Task requirements ->
Your answer must hold only the lines below from the line containing "- LMNA (lamin A/C): biochemical pActivity 8.1" through the line containing "- ALDH1A1 (aldehyde", each reproduced exactly.

Stored dataset items ->
*** Begin section ***

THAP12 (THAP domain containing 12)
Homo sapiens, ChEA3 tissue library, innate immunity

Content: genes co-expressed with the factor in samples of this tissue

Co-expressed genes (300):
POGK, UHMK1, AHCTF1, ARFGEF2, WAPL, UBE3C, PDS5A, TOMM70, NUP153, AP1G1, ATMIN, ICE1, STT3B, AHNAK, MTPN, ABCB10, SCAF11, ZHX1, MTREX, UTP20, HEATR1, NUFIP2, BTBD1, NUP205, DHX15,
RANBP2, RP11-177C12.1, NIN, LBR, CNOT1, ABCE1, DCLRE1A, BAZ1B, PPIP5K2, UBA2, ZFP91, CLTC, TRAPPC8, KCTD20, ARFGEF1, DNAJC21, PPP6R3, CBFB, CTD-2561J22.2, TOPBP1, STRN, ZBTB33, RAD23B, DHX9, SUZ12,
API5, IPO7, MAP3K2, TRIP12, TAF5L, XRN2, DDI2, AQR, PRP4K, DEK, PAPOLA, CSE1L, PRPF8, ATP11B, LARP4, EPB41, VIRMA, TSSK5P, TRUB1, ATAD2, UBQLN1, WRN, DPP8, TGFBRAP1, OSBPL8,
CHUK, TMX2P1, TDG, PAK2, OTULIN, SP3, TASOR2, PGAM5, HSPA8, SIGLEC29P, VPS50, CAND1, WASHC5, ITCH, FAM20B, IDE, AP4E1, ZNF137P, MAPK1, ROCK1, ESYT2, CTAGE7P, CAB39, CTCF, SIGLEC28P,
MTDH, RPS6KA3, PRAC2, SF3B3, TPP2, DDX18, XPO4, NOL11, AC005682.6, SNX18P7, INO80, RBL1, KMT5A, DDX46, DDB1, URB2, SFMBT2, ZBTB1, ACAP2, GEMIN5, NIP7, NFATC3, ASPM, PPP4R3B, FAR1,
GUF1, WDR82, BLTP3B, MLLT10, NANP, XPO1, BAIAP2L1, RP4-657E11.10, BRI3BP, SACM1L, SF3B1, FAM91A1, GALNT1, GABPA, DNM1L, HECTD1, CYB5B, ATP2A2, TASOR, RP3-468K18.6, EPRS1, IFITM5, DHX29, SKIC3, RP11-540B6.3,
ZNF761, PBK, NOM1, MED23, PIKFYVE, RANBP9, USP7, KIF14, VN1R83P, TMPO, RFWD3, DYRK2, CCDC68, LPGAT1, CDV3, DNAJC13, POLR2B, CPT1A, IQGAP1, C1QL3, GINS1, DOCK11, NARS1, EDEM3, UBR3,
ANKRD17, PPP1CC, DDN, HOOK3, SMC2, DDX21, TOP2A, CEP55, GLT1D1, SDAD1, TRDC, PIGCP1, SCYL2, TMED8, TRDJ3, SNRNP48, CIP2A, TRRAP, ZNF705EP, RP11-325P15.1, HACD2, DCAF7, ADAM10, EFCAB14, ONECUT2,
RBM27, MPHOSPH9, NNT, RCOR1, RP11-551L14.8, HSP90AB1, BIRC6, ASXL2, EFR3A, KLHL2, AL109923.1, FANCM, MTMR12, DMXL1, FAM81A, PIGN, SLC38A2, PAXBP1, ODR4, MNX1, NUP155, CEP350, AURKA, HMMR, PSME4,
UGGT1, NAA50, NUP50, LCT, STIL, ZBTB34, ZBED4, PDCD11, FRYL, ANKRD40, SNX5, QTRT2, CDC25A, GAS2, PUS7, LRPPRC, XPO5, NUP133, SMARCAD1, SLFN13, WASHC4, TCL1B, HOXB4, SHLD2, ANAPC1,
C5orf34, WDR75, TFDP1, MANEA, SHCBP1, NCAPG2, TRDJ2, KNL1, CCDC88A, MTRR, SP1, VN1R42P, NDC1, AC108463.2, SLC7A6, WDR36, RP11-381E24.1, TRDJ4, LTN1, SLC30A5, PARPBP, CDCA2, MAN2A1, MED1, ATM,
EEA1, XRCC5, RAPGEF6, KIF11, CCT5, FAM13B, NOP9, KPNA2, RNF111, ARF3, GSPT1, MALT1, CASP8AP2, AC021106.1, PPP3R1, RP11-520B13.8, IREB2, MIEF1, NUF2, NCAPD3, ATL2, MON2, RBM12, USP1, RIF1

*** End section ***
*** Begin section ***

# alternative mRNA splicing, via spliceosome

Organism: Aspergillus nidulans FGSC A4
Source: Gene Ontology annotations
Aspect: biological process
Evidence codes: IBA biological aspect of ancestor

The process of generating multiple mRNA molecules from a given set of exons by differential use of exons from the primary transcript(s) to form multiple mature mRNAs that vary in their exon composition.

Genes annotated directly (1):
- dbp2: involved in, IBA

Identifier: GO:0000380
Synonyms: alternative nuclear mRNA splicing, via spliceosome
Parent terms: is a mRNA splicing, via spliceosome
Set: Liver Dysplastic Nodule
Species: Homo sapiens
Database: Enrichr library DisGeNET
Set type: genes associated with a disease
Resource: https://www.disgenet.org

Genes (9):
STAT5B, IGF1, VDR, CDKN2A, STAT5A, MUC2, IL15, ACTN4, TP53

*** End section ***
*** Begin section ***

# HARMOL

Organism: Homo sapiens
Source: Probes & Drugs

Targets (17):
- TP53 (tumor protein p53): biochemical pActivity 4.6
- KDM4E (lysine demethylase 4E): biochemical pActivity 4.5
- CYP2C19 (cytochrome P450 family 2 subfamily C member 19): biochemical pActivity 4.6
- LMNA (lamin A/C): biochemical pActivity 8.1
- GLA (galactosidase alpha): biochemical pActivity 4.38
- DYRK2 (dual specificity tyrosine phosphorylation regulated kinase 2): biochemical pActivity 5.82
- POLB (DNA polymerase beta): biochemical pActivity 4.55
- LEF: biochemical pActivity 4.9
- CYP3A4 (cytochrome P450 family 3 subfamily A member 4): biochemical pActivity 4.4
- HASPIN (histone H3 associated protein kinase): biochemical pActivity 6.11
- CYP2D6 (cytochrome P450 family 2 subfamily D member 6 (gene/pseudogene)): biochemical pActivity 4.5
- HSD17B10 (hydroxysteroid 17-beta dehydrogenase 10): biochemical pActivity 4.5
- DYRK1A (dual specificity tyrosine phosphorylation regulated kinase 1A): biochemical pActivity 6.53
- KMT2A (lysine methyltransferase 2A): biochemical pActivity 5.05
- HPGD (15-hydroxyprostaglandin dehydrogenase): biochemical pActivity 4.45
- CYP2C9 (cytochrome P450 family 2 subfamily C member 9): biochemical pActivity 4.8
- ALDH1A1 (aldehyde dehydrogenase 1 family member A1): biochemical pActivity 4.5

*** End section ***

Output for this exercise ->
- LMNA (lamin A/C): biochemical pActivity 8.1
- GLA (galactosidase alpha): biochemical pActivity 4.38
- DYRK2 (dual specificity tyrosine phosphorylation regulated kinase 2): biochemical pActivity 5.82
- POLB (DNA polymerase beta): biochemical pActivity 4.55
- LEF: biochemical pActivity 4.9
- CYP3A4 (cytochrome P450 family 3 subfamily A member 4): biochemical pActivity 4.4
- HASPIN (histone H3 associated protein kinase): biochemical pActivity 6.11
- CYP2D6 (cytochrome P450 family 2 subfamily D member 6 (gene/pseudogene)): biochemical pActivity 4.5
- HSD17B10 (hydroxysteroid 17-beta dehydrogenase 10): biochemical pActivity 4.5
- DYRK1A (dual specificity tyrosine phosphorylation regulated kinase 1A): biochemical pActivity 6.53
- KMT2A (lysine methyltransferase 2A): biochemical pActivity 5.05
- HPGD (15-hydroxyprostaglandin dehydrogenase): biochemical pActivity 4.45
- CYP2C9 (cytochrome P450 family 2 subfamily C member 9): biochemical pActivity 4.8
- ALDH1A1 (aldehyde dehydrogenase 1 family member A1): biochemical pActivity 4.5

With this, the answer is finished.